*Goal of the exercise*. Copy, exactly and without additions, every line in the records below from the one holding "Organism: Volvox carteri" through the one holding "- VOLCADRAFT_83608: hypothetical", both ends included.

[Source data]
◆ ◆ ◆ ◆ ◆ ◆ ◆

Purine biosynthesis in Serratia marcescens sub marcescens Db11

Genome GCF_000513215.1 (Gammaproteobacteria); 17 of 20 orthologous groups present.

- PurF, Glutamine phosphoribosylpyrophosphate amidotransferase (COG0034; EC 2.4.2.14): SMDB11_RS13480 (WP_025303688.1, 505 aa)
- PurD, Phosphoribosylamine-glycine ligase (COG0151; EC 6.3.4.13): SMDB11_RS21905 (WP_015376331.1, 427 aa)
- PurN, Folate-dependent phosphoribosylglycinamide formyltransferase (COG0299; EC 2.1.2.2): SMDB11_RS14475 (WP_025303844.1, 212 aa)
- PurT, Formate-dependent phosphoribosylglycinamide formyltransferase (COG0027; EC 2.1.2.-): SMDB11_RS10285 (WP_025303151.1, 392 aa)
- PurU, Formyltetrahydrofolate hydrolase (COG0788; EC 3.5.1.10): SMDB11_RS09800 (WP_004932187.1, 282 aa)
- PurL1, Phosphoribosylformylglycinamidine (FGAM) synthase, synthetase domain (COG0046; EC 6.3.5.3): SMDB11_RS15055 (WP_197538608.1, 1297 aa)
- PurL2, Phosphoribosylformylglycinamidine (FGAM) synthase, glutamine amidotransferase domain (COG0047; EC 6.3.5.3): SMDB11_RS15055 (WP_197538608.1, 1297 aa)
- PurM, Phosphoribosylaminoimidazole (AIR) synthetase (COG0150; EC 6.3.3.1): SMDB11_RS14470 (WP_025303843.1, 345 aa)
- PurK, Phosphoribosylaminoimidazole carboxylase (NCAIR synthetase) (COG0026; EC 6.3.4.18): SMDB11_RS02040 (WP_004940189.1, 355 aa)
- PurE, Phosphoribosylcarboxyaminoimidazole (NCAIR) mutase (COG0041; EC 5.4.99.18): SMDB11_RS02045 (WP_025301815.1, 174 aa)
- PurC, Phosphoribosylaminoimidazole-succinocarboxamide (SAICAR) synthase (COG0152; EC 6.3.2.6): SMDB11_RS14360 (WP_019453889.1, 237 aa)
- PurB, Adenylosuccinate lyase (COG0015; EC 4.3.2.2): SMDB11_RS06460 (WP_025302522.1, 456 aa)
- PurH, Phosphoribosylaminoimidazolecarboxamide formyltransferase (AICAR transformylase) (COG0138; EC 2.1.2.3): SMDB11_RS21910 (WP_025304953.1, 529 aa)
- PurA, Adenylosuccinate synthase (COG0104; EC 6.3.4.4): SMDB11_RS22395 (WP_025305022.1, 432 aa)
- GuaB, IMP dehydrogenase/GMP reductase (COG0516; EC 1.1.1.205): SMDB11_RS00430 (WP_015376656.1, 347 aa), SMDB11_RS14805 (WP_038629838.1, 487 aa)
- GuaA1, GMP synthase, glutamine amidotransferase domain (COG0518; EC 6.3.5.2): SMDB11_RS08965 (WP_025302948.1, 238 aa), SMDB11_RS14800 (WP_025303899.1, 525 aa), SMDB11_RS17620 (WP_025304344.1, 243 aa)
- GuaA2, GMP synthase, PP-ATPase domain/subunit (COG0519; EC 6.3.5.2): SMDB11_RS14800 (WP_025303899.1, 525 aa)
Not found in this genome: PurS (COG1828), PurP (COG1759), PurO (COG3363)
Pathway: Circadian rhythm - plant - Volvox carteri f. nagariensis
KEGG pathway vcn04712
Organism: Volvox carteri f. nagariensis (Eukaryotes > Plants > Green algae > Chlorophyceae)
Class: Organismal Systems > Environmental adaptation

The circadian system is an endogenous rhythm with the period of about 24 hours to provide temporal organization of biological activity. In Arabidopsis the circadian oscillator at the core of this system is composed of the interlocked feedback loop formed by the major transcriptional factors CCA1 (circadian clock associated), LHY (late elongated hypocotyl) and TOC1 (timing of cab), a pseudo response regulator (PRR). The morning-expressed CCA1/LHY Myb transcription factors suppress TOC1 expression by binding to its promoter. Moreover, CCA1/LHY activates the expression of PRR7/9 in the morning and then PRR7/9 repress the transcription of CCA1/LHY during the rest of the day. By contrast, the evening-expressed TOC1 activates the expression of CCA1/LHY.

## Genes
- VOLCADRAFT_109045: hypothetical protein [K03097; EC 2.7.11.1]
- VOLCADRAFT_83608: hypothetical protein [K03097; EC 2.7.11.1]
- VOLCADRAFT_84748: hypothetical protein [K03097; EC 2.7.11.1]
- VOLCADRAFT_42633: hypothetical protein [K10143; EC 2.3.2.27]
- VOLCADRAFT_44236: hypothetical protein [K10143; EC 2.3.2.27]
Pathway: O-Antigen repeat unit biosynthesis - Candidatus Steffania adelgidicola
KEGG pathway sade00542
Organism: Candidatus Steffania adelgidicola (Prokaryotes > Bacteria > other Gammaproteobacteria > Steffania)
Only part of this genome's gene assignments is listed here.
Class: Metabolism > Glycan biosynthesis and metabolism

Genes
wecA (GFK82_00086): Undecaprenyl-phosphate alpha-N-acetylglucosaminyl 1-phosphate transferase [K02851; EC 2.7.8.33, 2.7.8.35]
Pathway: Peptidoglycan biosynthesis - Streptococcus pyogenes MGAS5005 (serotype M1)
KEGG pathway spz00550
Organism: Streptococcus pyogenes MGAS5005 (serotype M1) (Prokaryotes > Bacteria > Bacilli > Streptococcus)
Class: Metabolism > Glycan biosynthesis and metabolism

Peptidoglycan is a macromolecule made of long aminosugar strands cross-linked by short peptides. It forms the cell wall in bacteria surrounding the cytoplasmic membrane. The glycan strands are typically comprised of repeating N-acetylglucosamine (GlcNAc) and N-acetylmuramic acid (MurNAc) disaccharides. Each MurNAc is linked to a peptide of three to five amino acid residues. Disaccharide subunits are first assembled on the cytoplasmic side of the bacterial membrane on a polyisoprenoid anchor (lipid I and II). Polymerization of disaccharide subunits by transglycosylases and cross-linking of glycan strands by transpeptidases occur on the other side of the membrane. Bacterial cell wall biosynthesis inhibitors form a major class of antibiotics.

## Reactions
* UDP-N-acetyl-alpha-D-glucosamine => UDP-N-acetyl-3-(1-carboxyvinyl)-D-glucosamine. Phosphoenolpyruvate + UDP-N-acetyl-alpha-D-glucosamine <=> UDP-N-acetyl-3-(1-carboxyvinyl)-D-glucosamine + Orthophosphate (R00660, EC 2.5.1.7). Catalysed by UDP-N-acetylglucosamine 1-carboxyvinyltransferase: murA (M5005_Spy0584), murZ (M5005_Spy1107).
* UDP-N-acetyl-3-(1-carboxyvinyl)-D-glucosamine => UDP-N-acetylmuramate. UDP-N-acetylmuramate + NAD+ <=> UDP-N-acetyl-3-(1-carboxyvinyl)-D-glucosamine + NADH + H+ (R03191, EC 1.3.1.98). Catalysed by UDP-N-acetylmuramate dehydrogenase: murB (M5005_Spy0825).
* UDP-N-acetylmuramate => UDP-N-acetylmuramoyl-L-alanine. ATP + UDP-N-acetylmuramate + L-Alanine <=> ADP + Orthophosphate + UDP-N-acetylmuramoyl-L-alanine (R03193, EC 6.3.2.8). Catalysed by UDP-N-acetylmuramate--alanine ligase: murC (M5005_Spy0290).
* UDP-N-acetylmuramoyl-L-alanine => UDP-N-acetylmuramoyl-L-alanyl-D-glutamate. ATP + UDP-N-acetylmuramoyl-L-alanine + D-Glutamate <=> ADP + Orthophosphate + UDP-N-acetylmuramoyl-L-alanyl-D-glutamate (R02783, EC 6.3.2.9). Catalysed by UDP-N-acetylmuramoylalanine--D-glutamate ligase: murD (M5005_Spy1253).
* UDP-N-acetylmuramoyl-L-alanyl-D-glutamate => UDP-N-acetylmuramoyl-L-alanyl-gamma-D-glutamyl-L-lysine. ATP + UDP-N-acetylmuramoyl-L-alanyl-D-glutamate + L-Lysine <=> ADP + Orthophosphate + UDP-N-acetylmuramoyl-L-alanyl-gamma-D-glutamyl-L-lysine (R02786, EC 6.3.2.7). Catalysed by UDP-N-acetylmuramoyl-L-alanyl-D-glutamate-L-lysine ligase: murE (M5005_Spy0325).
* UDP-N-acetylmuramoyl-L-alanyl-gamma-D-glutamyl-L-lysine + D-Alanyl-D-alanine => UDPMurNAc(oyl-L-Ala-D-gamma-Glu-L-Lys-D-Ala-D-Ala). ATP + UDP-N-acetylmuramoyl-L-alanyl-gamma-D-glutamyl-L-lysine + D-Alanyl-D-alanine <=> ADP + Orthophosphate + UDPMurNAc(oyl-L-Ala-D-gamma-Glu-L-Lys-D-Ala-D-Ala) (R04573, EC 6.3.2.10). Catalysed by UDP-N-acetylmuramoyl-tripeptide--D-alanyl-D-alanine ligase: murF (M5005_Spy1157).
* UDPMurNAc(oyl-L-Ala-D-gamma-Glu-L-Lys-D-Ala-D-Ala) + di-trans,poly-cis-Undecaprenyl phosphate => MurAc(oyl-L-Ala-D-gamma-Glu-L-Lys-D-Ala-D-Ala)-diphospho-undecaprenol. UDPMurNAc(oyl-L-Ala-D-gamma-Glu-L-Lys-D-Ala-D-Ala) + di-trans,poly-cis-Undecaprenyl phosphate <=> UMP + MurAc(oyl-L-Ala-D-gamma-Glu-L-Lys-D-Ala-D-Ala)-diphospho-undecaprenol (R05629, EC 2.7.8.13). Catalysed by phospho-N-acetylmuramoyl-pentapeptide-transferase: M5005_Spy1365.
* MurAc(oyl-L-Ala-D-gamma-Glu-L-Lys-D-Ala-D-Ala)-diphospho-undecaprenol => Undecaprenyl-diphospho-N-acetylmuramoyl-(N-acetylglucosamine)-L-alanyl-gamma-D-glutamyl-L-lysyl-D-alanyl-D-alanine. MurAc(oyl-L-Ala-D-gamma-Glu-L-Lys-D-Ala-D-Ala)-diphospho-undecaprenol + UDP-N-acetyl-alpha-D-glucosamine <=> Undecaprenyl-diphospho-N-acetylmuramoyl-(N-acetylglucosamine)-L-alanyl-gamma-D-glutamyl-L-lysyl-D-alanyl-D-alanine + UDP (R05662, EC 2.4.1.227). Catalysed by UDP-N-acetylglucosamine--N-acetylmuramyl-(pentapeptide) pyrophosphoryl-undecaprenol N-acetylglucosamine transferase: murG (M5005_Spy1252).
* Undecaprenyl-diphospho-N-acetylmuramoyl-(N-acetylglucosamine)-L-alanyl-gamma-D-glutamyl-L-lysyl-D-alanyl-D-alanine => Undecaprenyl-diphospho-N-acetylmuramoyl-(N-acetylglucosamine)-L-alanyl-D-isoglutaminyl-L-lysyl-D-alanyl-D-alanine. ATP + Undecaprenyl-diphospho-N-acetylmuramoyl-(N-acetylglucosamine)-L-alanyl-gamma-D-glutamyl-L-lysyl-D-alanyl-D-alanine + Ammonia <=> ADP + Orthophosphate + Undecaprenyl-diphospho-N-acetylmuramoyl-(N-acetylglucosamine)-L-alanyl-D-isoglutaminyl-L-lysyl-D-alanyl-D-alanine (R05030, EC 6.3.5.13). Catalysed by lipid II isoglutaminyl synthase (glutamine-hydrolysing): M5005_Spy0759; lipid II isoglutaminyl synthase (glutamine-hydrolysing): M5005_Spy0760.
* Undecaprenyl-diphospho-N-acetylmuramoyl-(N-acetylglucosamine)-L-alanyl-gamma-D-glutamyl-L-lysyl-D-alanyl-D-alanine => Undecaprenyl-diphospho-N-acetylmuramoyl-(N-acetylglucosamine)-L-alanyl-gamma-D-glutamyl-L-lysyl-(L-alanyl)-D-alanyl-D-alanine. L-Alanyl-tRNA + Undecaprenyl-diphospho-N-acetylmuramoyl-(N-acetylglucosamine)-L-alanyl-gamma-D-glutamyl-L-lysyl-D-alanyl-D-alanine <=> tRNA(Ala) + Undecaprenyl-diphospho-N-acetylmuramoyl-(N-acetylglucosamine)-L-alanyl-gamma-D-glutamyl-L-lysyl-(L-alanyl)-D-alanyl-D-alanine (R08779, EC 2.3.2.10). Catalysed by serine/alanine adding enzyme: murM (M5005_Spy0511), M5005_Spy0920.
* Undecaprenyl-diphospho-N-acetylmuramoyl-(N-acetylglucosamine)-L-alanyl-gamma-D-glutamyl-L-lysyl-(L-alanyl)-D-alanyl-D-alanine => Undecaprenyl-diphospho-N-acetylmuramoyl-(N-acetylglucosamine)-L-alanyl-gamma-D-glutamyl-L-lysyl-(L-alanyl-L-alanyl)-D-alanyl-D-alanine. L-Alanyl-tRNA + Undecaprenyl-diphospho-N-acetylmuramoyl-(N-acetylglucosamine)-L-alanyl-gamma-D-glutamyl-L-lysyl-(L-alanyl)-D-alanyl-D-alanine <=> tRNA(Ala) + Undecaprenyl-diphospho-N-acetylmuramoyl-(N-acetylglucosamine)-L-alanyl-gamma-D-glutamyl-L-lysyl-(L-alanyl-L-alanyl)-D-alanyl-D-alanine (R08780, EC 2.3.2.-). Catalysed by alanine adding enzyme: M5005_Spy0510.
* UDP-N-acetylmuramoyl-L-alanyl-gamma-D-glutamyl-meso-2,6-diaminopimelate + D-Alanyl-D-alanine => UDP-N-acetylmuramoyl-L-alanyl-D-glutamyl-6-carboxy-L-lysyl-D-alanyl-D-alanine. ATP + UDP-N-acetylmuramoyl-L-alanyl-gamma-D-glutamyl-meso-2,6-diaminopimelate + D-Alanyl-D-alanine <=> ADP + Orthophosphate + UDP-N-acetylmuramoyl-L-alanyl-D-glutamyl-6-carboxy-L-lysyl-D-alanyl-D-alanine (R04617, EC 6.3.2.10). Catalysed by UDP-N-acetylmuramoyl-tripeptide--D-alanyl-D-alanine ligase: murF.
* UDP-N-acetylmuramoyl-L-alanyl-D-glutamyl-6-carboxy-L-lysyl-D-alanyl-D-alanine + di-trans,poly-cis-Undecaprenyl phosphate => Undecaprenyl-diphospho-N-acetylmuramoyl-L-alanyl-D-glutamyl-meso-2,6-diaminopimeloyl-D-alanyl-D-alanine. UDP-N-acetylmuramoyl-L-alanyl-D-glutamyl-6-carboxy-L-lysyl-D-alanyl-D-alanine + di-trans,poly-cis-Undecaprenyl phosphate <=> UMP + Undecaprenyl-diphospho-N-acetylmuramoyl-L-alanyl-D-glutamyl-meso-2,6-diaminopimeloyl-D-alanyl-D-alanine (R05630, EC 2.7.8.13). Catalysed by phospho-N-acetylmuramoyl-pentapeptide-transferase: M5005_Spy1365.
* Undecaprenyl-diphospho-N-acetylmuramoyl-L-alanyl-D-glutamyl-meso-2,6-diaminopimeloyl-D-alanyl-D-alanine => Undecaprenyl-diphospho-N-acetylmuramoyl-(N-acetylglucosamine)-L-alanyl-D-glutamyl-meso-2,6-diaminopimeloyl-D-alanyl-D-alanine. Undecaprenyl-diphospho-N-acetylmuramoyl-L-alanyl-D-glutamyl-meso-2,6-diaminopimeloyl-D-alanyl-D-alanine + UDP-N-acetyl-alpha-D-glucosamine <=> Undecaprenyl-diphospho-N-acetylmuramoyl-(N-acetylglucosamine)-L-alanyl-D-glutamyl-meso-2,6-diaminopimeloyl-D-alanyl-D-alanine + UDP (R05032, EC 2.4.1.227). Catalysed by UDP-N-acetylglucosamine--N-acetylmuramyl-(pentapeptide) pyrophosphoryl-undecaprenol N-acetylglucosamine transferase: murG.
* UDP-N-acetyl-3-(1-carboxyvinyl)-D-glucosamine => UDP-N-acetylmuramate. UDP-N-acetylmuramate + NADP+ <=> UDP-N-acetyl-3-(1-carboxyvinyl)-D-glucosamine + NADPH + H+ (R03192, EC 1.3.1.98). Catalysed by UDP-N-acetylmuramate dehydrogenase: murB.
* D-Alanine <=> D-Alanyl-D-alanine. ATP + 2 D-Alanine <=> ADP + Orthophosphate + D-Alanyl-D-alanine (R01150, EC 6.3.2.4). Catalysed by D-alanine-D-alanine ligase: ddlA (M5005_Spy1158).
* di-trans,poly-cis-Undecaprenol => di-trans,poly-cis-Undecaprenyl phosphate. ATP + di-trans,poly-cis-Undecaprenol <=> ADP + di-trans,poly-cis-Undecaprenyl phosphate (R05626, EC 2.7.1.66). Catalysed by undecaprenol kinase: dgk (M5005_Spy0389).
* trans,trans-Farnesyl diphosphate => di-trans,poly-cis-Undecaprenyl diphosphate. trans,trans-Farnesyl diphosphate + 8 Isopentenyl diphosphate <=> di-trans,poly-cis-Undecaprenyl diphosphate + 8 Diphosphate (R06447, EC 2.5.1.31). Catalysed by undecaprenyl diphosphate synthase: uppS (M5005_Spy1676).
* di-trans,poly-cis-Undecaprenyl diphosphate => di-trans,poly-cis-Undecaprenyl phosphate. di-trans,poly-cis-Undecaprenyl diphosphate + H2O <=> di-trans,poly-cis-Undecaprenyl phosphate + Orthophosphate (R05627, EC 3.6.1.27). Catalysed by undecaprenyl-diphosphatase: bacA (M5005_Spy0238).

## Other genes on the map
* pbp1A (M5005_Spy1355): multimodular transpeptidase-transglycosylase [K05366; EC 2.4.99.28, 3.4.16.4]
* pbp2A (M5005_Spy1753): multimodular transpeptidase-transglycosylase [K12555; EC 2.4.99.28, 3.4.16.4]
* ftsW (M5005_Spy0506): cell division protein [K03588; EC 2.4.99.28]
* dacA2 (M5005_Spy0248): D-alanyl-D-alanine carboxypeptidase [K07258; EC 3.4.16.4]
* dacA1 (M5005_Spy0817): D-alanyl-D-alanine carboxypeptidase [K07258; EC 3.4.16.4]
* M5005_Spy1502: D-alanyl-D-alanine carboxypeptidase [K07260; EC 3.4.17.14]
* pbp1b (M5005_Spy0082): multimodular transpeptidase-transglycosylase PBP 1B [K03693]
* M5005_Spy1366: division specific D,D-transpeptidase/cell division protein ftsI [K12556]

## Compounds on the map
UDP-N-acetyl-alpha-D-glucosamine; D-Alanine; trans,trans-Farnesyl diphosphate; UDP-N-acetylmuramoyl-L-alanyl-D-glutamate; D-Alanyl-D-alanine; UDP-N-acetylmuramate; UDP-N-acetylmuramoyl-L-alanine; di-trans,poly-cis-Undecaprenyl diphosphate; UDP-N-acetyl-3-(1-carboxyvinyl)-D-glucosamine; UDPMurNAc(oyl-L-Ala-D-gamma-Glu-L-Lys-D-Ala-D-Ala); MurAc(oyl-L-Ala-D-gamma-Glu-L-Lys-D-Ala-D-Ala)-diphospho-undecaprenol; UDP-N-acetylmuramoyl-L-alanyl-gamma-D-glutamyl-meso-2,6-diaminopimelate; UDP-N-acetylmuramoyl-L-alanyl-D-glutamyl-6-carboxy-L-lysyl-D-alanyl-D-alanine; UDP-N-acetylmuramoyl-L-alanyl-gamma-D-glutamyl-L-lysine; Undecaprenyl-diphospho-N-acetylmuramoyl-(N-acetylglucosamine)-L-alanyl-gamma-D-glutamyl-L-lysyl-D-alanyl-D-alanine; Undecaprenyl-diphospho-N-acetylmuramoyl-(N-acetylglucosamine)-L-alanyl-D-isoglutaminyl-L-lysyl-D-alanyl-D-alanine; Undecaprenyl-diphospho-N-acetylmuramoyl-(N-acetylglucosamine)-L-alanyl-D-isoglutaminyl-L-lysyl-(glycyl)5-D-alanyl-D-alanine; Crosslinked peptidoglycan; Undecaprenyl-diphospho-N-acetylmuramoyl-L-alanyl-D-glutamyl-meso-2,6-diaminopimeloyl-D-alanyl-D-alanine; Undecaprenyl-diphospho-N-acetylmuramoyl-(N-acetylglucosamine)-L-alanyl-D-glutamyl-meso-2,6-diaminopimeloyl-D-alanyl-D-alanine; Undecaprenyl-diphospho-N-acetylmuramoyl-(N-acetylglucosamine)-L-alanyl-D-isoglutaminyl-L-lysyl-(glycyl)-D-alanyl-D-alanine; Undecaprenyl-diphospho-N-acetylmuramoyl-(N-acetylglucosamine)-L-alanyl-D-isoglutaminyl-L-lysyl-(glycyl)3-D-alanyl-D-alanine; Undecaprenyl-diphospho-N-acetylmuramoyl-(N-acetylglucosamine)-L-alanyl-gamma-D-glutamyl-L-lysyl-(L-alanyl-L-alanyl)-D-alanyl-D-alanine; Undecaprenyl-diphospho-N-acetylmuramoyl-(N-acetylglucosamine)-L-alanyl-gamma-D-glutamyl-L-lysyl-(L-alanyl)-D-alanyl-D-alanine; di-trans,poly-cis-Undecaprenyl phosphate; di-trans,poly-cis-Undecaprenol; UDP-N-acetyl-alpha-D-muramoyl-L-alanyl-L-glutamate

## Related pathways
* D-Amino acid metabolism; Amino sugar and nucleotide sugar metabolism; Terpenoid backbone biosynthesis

◆ ◆ ◆ ◆ ◆ ◆ ◆

*Solution for this task*.
Organism: Volvox carteri f. nagariensis (Eukaryotes > Plants > Green algae > Chlorophyceae)
Class: Organismal Systems > Environmental adaptation

The circadian system is an endogenous rhythm with the period of about 24 hours to provide temporal organization of biological activity. In Arabidopsis the circadian oscillator at the core of this system is composed of the interlocked feedback loop formed by the major transcriptional factors CCA1 (circadian clock associated), LHY (late elongated hypocotyl) and TOC1 (timing of cab), a pseudo response regulator (PRR). The morning-expressed CCA1/LHY Myb transcription factors suppress TOC1 expression by binding to its promoter. Moreover, CCA1/LHY activates the expression of PRR7/9 in the morning and then PRR7/9 repress the transcription of CCA1/LHY during the rest of the day. By contrast, the evening-expressed TOC1 activates the expression of CCA1/LHY.

## Genes
- VOLCADRAFT_109045: hypothetical protein [K03097; EC 2.7.11.1]
- VOLCADRAFT_83608: hypothetical protein [K03097; EC 2.7.11.1]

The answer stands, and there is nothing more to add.